Excerpts from a dataset:
Fatty acid elongation in mitochondria (module M00085, complete in this genome):
1. Acyl-CoA + Acetyl-CoA => 3-Oxoacyl-CoA. Acyl-CoA + Acetyl-CoA <=> CoA + 3-Oxoacyl-CoA (R00391, EC 2.3.1.16). Catalysed by acetyl-CoA acyltransferase 2: acaa2; acetyl-CoA acyltransferase: hadhb.
2. 3-Oxoacyl-CoA => (3S)-3-Hydroxyacyl-CoA. (3S)-3-Hydroxyacyl-CoA + NAD+ <=> 3-Oxoacyl-CoA + NADH + H+ (R01778, EC 1.1.1.211, 1.1.1.35). Catalysed by 3-hydroxyacyl-CoA dehydrogenase: hadh; enoyl-CoA hydratase / long-chain 3-hydroxyacyl-CoA dehydrogenase: hadhab.
3. (3S)-3-Hydroxyacyl-CoA => trans-2,3-Dehydroacyl-CoA. (3S)-3-Hydroxyacyl-CoA <=> trans-2,3-Dehydroacyl-CoA + H2O (R02685, EC 4.2.1.17). Catalysed by enoyl-CoA hydratase: echs1; enoyl-CoA hydratase / long-chain 3-hydroxyacyl-CoA dehydrogenase: hadhab.
4. trans-2,3-Dehydroacyl-CoA => Acyl-CoA. Acyl-CoA + NADP+ <=> trans-2,3-Dehydroacyl-CoA + NADPH + H+ (R07162, EC 1.3.1.38). Catalysed by mitochondrial enoyl-[acyl-carrier protein] reductase / trans-2-enoyl-CoA reductase: mecr.
5. From the substrate of step 1: Butanoyl-CoA + Acetyl-CoA <=> 3-Oxohexanoyl-CoA. Reaction R01177 (acat2, acat1, acaa2, hadhb, acaa1), as in step 24 of module M00087.
6. 3-Oxohexanoyl-CoA <=> (S)-Hydroxyhexanoyl-CoA. Reaction R04748 (hadh, ehhadh, hadhab), as in step 23 of module M00087.
7. (S)-Hydroxyhexanoyl-CoA <=> trans-Hex-2-enoyl-CoA. Reaction R04749 (echs1, ehhadh, hadhab), as in step 22 of module M00087.
8. trans-Hex-2-enoyl-CoA <=> Hexanoyl-CoA. trans-Hex-2-enoyl-CoA + NADPH + H+ <=> Hexanoyl-CoA + NADP+ (R06985, EC 1.3.1.38). Catalysed by mitochondrial enoyl-[acyl-carrier protein] reductase / trans-2-enoyl-CoA reductase: mecr.
9. Hexanoyl-CoA + Acetyl-CoA <=> 3-Oxooctanoyl-CoA. Reaction R04747 (acaa2, hadhb, acaa1), as in step 20 of module M00087.
10. 3-Oxooctanoyl-CoA <=> (S)-3-Hydroxyoctanoyl-CoA. Reaction R04745 (hadh, ehhadh, hadhab), as in step 19 of module M00087.
11. (S)-3-Hydroxyoctanoyl-CoA <=> trans-Oct-2-enoyl-CoA. Reaction R04746 (echs1, ehhadh, hadhab), as in step 18 of module M00087.
12. trans-Oct-2-enoyl-CoA <=> Octanoyl-CoA. Octanoyl-CoA + NADP+ <=> trans-Oct-2-enoyl-CoA + NADPH + H+ (R03776, EC 1.3.1.38). Catalysed by mitochondrial enoyl-[acyl-carrier protein] reductase / trans-2-enoyl-CoA reductase: mecr.
13. Octanoyl-CoA + Acetyl-CoA <=> 3-Oxodecanoyl-CoA. Reaction R03778 (acaa2, hadhb, acaa1), as in step 16 of module M00087.
14. 3-Oxodecanoyl-CoA <=> (S)-Hydroxydecanoyl-CoA. Reaction R04743 (hadh, ehhadh, hadhab), as in step 15 of module M00087.
15. (S)-Hydroxydecanoyl-CoA <=> trans-Dec-2-enoyl-CoA. Reaction R04744 (echs1, ehhadh, hadhab), as in step 14 of module M00087.
16. trans-Dec-2-enoyl-CoA <=> Decanoyl-CoA. Decanoyl-CoA + NADP+ <=> trans-Dec-2-enoyl-CoA + NADPH + H+ (R04753, EC 1.3.1.38). Catalysed by mitochondrial enoyl-[acyl-carrier protein] reductase / trans-2-enoyl-CoA reductase: mecr.
17. Decanoyl-CoA + Acetyl-CoA <=> 3-Oxododecanoyl-CoA. Reaction R04742 (acaa2, hadhb, acaa1), as in step 12 of module M00087.
18. 3-Oxododecanoyl-CoA <=> (S)-3-Hydroxydodecanoyl-CoA. Reaction R04741 (hadh, ehhadh, hadhab), as in step 11 of module M00087.
19. (S)-3-Hydroxydodecanoyl-CoA <=> 2-trans-Dodecenoyl-CoA. Reaction R04170 (echs1, ehhadh, hadhab), as in step 10 of module M00087.
20. 2-trans-Dodecenoyl-CoA <=> Lauroyl-CoA. Lauroyl-CoA + NADP+ <=> 2-trans-Dodecenoyl-CoA + NADPH + H+ (R03856, EC 1.3.1.38). Catalysed by mitochondrial enoyl-[acyl-carrier protein] reductase / trans-2-enoyl-CoA reductase: mecr.
21. Lauroyl-CoA + Acetyl-CoA <=> 3-Oxotetradecanoyl-CoA. Reaction R03858 (acaa2, hadhb, acaa1), as in step 8 of module M00087.
22. 3-Oxotetradecanoyl-CoA <=> (S)-3-Hydroxytetradecanoyl-CoA. Reaction R04739 (hadh, ehhadh, hadhab), as in step 7 of module M00087.
23. (S)-3-Hydroxytetradecanoyl-CoA <=> trans-Tetradec-2-enoyl-CoA. Reaction R04740 (echs1, ehhadh, hadhab), as in step 6 of module M00087.
24. trans-Tetradec-2-enoyl-CoA <=> Tetradecanoyl-CoA. Tetradecanoyl-CoA + NADP+ <=> trans-Tetradec-2-enoyl-CoA + NADPH + H+ (R03989, EC 1.3.1.38). Catalysed by mitochondrial enoyl-[acyl-carrier protein] reductase / trans-2-enoyl-CoA reductase: mecr.
25. Tetradecanoyl-CoA + Acetyl-CoA <=> 3-Oxopalmitoyl-CoA. Reaction R03991 (acaa2, hadhb, acaa1), as in step 4 of module M00087.
26. 3-Oxopalmitoyl-CoA <=> (S)-3-Hydroxyhexadecanoyl-CoA. Reaction R04737 (hadh, ehhadh, hadhab), as in step 3 of module M00087.
27. (S)-3-Hydroxyhexadecanoyl-CoA <=> trans-Hexadec-2-enoyl-CoA. Reaction R04738 (echs1, ehhadh, hadhab), as in step 2 of module M00087.
28. trans-Hexadec-2-enoyl-CoA <=> Palmitoyl-CoA. Palmitoyl-CoA + NADP+ <=> trans-Hexadec-2-enoyl-CoA + NADPH + H+ (R01278, EC 1.3.1.38). Catalysed by mitochondrial enoyl-[acyl-carrier protein] reductase / trans-2-enoyl-CoA reductase: mecr.
One subsystem of AGORA2 Acinetobacter johnsonii SH046, a genome-scale metabolic model of Acinetobacter johnsonii SH046, version 2.01: 56 reactions and 36 genes.

1. Adenylate Kinase, EC 2.7.4.3
   AMP + ATP ⇌ 2 ADP  (cytosol)
   Genes: 575586.4.457_17.peg
   Rhea 12976; KEGG R00127; MetaNetX MNXR95450

2. Adentylate Kinase (GTP), EC 2.7.4.10, 2.7.4.4
   AMP + GTP ⇌ ADP + GDP  (cytosol)
   Genes: 575586.4.457_17.peg
   MetaNetX MNXR95452

3. Adenylate Cyclase, EC 4.6.1.1
   ATP → 3,5-cyclic AMP(1-) + Diphosphate  (cytosol)
   Genes: (g.2448.peg.1643 or g.2448.peg.1454 or g.2448.peg.1488) or (g.2448.peg.1454 or g.2448.peg.1488 or g.2448.peg.1643)
   Rhea 15392; KEGG R00089; MetaNetX MNXR95444

4. 3, 5-Cyclic-Nucleotide Phosphodiesterase, EC 3.1.4.17, 3.1.4.53
   3,5-cyclic AMP(1-) + H2O → AMP + H+  (cytosol)
   Genes: g.2448.peg.920
   Rhea 25280; KEGG R00191; MetaNetX MNXR95886

5. Adenosine Kinase, EC 2.7.1.20, 2.7.1.74
   Adenosine + ATP → ADP + AMP + H+  (cytosol)
   Genes: g.2448.peg.681
   Rhea 20827; KEGG R00185; MetaNetX MNXR95456

6. ADPribose Diphosphatase, EC 3.6.1.13
   ADPribose + H2O → AMP + 2 H+ + alpha-D-Ribose 5-phosphate  (cytosol)
   Genes: g.2448.peg.640
   MetaNetX MNXR95480

7. Adenylosuccinate Synthase, EC 6.3.4.4
   L-aspartate + GTP + IMP → N6-(1,2-Dicarboxyethyl)-AMP + GDP + 2 H+ + phosphate  (cytosol)
   Genes: 575586.4.1289.peg
   Rhea 15756; KEGG R01135; MetaNetX MNXR95495

8. Ap4A hydrolase, EC 3.6.1.41
   P(1),P(4)-bis(5-adenosyl) tetraphosphate(4-) + H2O → 2 ADP + 2 H+  (cytosol)
   Genes: g.2448.peg.3089
   MetaNetX MNXR734

9. 3, 5-Bisphosphate Nucleotidase, EC 3.1.3.7, 3.1.3.97
   H2O + adenosine 3,5-bismonophosphate(4-) → AMP + phosphate  (cytosol)
   Genes: g.2448.peg.1756
   Rhea 10043; KEGG R00188; MetaNetX MNXR96321

10. Cytidylate Kinase (CMP), EC 2.7.4.14, 2.7.4.25
   ATP + CMP ⇌ ADP + CDP  (cytosol)
   Genes: g.2448.peg.1351
   Rhea 11603; KEGG R00512; MetaNetX MNXR97047

11. adenylate kinase (CTP)
   AMP + CTP ⇌ ADP + CDP  (cytosol)
   Genes: 575586.4.457_17.peg

12. Nucleoside-Diphosphate Kinase (ATP:CDP), EC 2.7.4.6
   ATP + CDP ⇌ ADP + CTP  (cytosol)
   Genes: g.2448.peg.2718
   Rhea 25240; KEGG R00570; MetaNetX MNXR101936

13. dCTP deaminase, EC 3.5.4.13
   CTP + H2O + H+ → Ammonium + UTP  (cytosol)
   Genes: g.2448.peg.2772
   MetaNetX MNXR82167

14. CTP Synthase (NH3), EC 6.3.4.2
   ATP + Ammonium + UTP → ADP + CTP + 2 H+ + phosphate  (cytosol)
   Genes: g.2448.peg.1359 or g.2448.peg.2129
   Rhea 16600; KEGG R00571; MetaNetX MNXR96944

15. Nucleoside-Diphosphate Kinase (ATP:UDP), EC 2.7.4.6
   ATP + UDP ⇌ ADP + UTP  (cytosol)
   Genes: 575586.4.2871_16.peg
   Rhea 25101; KEGG R00156; MetaNetX MNXR101935

16. Uridine triphosphate:AMP phosphotransferase, EC 2.7.4.10
   AMP + UTP ⇌ ADP + UDP  (cytosol)
   Genes: 575586.4.457_17.peg
   MetaNetX MNXR73615

17. Ribonucleoside-Diphosphate Reductase (CDP), EC 1.17.4.1
   CDP + Reduced thioredoxin → dCDP + H2O + Oxidized thioredoxin  (cytosol)
   Genes: g.2448.peg.352 or g.2448.peg.108
   KEGG R02024; MetaNetX MNXR104064

18. adenylate kinase (dCTP)
   AMP + dCTP ⇌ ADP + dCDP  (cytosol)
   Genes: 575586.4.457_17.peg

19. Cytidylate Kinase (dCMP), EC 2.7.4.13, 2.7.4.14, 2.7.4.25
   ATP + dCMP ⇌ ADP + dCDP  (cytosol)
   Genes: g.2448.peg.1351
   Rhea 25097; KEGG R01665; MetaNetX MNXR97053

20. Nucleoside-Diphosphate Kinase (ATP:dCDP), EC 2.7.4.6
   ATP + dCDP ⇌ ADP + dCTP  (cytosol)
   Genes: g.2448.peg.2718
   Rhea 27681; KEGG R02326; MetaNetX MNXR101939

21. dCTP deaminase, EC 3.5.4.13
   dCTP + H2O + H+ → dUTP + Ammonium  (cytosol)
   Genes: g.2448.peg.2772
   Rhea 22683; KEGG R02325; MetaNetX MNXR97201

22. adenylate kinase (dUTP)
   AMP + dUTP ⇌ ADP + dUDP  (cytosol)
   Genes: 575586.4.457_17.peg

23. Nucleoside-Diphosphate Kinase (ATP:dUDP), EC 2.7.4.6
   ATP + dUDP ⇌ ADP + dUTP  (cytosol)
   Genes: g.2448.peg.2718
   Rhea 28585; KEGG R02331; MetaNetX MNXR101938

24. ATP:dUMP Phosphotransferase, EC 3.2.1.18
   ATP + dUMP ⇌ ADP + dUDP  (cytosol)
   Genes: g.2448.peg.1298
   MetaNetX MNXR70065

25. Deoxyadenosine Deaminase, EC 3.5.4.4
   2-deoxyadenosine + H2O + H+ → Deoxyinosine + Ammonium  (cytosol)
   Genes: g.2448.peg.954
   Rhea 28193; KEGG R02556; MetaNetX MNXR97076

26. Deoxyguanylate Kinase (dGMP:ATP), EC 2.7.4.12, 2.7.4.13, 2.7.4.8
   ATP + dGMP ⇌ ADP + dGDP  (cytosol)
   Genes: g.2448.peg.1298 or g.2448.peg.1298
   Rhea 12700; KEGG R02090; MetaNetX MNXR97320

27. adenylate kinase (dGTP)
   AMP + dGTP ⇌ ADP + dGDP  (cytosol)
   Genes: 575586.4.457_17.peg

28. Nucleoside-Diphosphate Kinase (ATP:dGDP), EC 2.7.4.6
   ATP + dGDP ⇌ ADP + dGTP  (cytosol)
   Genes: g.2448.peg.2718
   Rhea 27693; KEGG R01857; MetaNetX MNXR96118

29. Nucleoside triphosphate tripolyhydrolase, EC 3.1.5.1
   dGTP + H2O → Deoxyguanosine + triphosphate(5-)  (cytosol)
   Genes: g.2448.peg.2663
   MetaNetX MNXR69563

30. adenylate kinase (Inorganic triphosphate), EC 2.7.4.3
   AMP + triphosphate(5-) ⇌ ADP + Diphosphate  (cytosol)
   Genes: g.2448.peg.2090
   MetaNetX MNXR480

31. Deoxyuridine Phosphorylase, EC 2.4.2.1, 2.4.2.2, 2.4.2.3, 2.4.2.4
   Deoxyuridine + phosphate ⇌ 2-Deoxy-D-ribose 1-phosphate + uracil  (cytosol)
   Genes: g.2448.peg.2875
   Rhea 22827; KEGG R02484; MetaNetX MNXR97818

32. IMP Dehydrogenase, EC 1.1.1.205
   H2O + IMP + NAD+ → H+ + NADH + Xanthosine 5-phosphate  (cytosol)
   Genes: 575586.4.2431_19.peg or 575586.4.3125_19.peg
   Rhea 11711; KEGG R01130; MetaNetX MNXR100830

33. GMP Synthase, EC 6.3.5.2
   ATP + L-glutamine + H2O + Xanthosine 5-phosphate → AMP + L-glutamate + GMP + 2 H+ + Diphosphate  (cytosol)
   Genes: 575586.4.2027_17.peg or 575586.4.2572_17.peg
   Rhea 11683; KEGG R01231; MetaNetX MNXR100384

34. Guanylate Kinase (GMP:ATP), EC 2.7.4.8
   ATP + GMP ⇌ ADP + GDP  (cytosol)
   Genes: g.2448.peg.1298 or g.2448.peg.1298
   Rhea 20783; KEGG R00332; MetaNetX MNXR100144

35. guanylate kinase (GMPdATP), EC 2.7.4.8
   dATP + GMP ⇌ dADP + GDP  (cytosol)
   Genes: g.2448.peg.1298
   MetaNetX MNXR69139

36. adenylate kinase (dATP)
   AMP + dATP ⇌ ADP + dADP  (cytosol)
   Genes: 575586.4.457_17.peg

37. Nucleoside-Diphosphate Kinase (ATP:dADP), EC 2.7.4.6
   ATP + dADP ⇌ ADP + dATP  (cytosol)
   Genes: g.2448.peg.2718
   Rhea 27677; KEGG R01137; MetaNetX MNXR101940

38. ATP:AMP Phosphotransferase Ec:2.7.4.11
   ATP + dAMP(2-) ⇌ ADP + dADP  (cytosol)
   Genes: g.2448.peg.2090
   MetaNetX MNXR68634

39. Nucleoside-Diphosphate Kinase (ATP:GDP), EC 2.7.4.6
   ATP + GDP ⇌ ADP + GTP  (cytosol)
   Genes: g.2448.peg.2718
   Rhea 27689; KEGG R00330; MetaNetX MNXR96119

40. 3, 5-Cyclic-Nucleotide Phosphodiesterase, EC 3.1.4.17, 3.1.4.35
   3,5-cyclic GMP(1-) + H2O → GMP + H+  (cytosol)
   Genes: g.2448.peg.920
   Rhea 16960; KEGG R01234; MetaNetX MNXR100078

41. guanosine-3,5-bis(diphosphate) 3-diphosphatase, EC 3.1.7.2
   H2O + Guanosine 3,5-bis(diphosphate) → GDP + Diphosphate  (cytosol)
   Genes: g.2448.peg.243 or g.2448.peg.1112
   MetaNetX MNXR69771

42. Purine-Nucleoside Phosphorylase (Adenosine), EC 2.4.2.1
   Adenosine + phosphate ⇌ Adenine + alpha-D-Ribose 1-phosphate  (cytosol)
   Genes: g.2448.peg.2875
   Rhea 27645; KEGG R01561; MetaNetX MNXR103343

43. Purine-Nucleoside Phosphorylase (Xanthosine), EC 2.4.2.-, 2.4.2.1
   phosphate + xanthosine ⇌ alpha-D-Ribose 1-phosphate + Xanthine  (cytosol)
   Genes: g.2448.peg.2875
   Rhea 27641; KEGG R02297; MetaNetX MNXR103349

44. Ribonucleoside-Diphosphate Reductase (ADP), EC 1.17.4.1
   ADP + Reduced thioredoxin → dADP + H2O + Oxidized thioredoxin  (cytosol)
   Genes: g.2448.peg.352 or g.2448.peg.108
   KEGG R02017; MetaNetX MNXR104060

45. Ribonucleoside-Diphosphate Reductase (GDP), EC 1.17.4.1
   GDP + Reduced thioredoxin → dGDP + H2O + Oxidized thioredoxin  (cytosol)
   Genes: g.2448.peg.352 or g.2448.peg.108
   KEGG R02019; MetaNetX MNXR104062

46. Ribonucleoside-Diphosphate Reductase (UDP), EC 1.17.4.1
   Reduced thioredoxin + UDP → dUDP + H2O + Oxidized thioredoxin  (cytosol)
   Genes: g.2448.peg.352 or g.2448.peg.108
   KEGG R02018; MetaNetX MNXR104066

47. Sulfate Adenylyltransferase, EC 2.7.7.4
   ATP + H+ + sulfate → 5-adenylyl sulfate(2-) + Diphosphate  (cytosol)
   Genes: 575586.4.494_9.peg or 575586.4.495_10.peg
   KEGG R00529; MetaNetX MNXR104240

48. Adenylyl-Sulfate Kinase, EC 2.7.1.25
   5-adenylyl sulfate(2-) + ATP → ADP + H+ + Phosphoadenosine phosphosulfate  (cytosol)
   Genes: 575586.4.494_9.peg
   Rhea 24155; KEGG R00509; MetaNetX MNXR95159

49. Thymidylate Synthase, EC 2.1.1.45
   dUMP + 5,10-Methylenetetrahydrofolate → 7,8-Dihydrofolate + dTMP  (cytosol)
   Genes: 575586.4.1943_20.peg
   KEGG R02101; MetaNetX MNXR104889

50. DTMP Kinase, EC 2.7.4.12, 2.7.4.13, 2.7.4.9
   ATP + dTMP → ADP + dTDP  (cytosol)
   Genes: g.2448.peg.2671 or g.2448.peg.3123
   Rhea 13520; KEGG R02094; MetaNetX MNXR97804

51. adenylate kinase (dTTP)
   AMP + dTTP ⇌ ADP + dTDP  (cytosol)
   Genes: 575586.4.457_17.peg

52. Nucleoside-Diphosphate Kinase (ATP:dTDP), EC 2.7.4.6
   ATP + dTDP ⇌ ADP + dTTP  (cytosol)
   Genes: g.2448.peg.2718
   Rhea 27685; KEGG R02093; MetaNetX MNXR101937

53. UMP Kinase, EC 2.7.4.14, 2.7.4.22, 2.7.4.4
   ATP + UMP ⇌ ADP + UDP  (cytosol)
   Genes: 575586.4.peg.2009
   KEGG R00158; MetaNetX MNXR105118

54. Guanosine Aminohydrolase, EC 3.5.4.15
   Guanosine + H2O + H+ ⇌ Ammonium + xanthosine  (cytosol)
   Genes: g.2448.peg.55
   KEGG R02145; MetaNetX MNXR105466

55. ITPcytidine 5-phosphotransferase, EC 2.7.4.14
   Cytidine + ITP(3-) → CMP + H+ + IDP(3-)  (cytosol)
   Genes: g.2448.peg.1351
   MetaNetX MNXR73711

56. Nucleoside-Diphosphate Kinase (ATP:IDP), EC 2.7.4.6
   ATP + IDP(3-) ⇌ ADP + ITP(3-)  (cytosol)
   Genes: g.2448.peg.2718
   Rhea 30350; KEGG R00722; MetaNetX MNXR101941

Genes: 575586.4.457_17.peg, g.2448.peg.2090, g.2448.peg.1643, g.2448.peg.1454, g.2448.peg.1488, g.2448.peg.681, g.2448.peg.640, 575586.4.494_9.peg, 575586.4.1289.peg, g.2448.peg.3089, g.2448.peg.1756, g.2448.peg.1359, g.2448.peg.2129, g.2448.peg.1351, g.2448.peg.954, g.2448.peg.2772, g.2448.peg.1298, g.2448.peg.2671, g.2448.peg.3123, g.2448.peg.2875, 575586.4.2027_17.peg, 575586.4.2572_17.peg, 575586.4.2431_19.peg, 575586.4.3125_19.peg, g.2448.peg.2718, 575586.4.2871_16.peg, g.2448.peg.2663, g.2448.peg.920, g.2448.peg.243, g.2448.peg.1112, g.2448.peg.352, g.2448.peg.108, 575586.4.495_10.peg, 575586.4.1943_20.peg, 575586.4.peg.2009, g.2448.peg.55

Subsystem: Nucleotide interconversion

### What the exercise asks
Starting with the first line of the data above, copy each line exactly until you reach the line with "1. Acyl-CoA +"; include that line as well.

### Task output
Fatty acid elongation in mitochondria (module M00085, complete in this genome):
1. Acyl-CoA + Acetyl-CoA => 3-Oxoacyl-CoA. Acyl-CoA + Acetyl-CoA <=> CoA + 3-Oxoacyl-CoA (R00391, EC 2.3.1.16). Catalysed by acetyl-CoA acyltransferase 2: acaa2; acetyl-CoA acyltransferase: hadhb.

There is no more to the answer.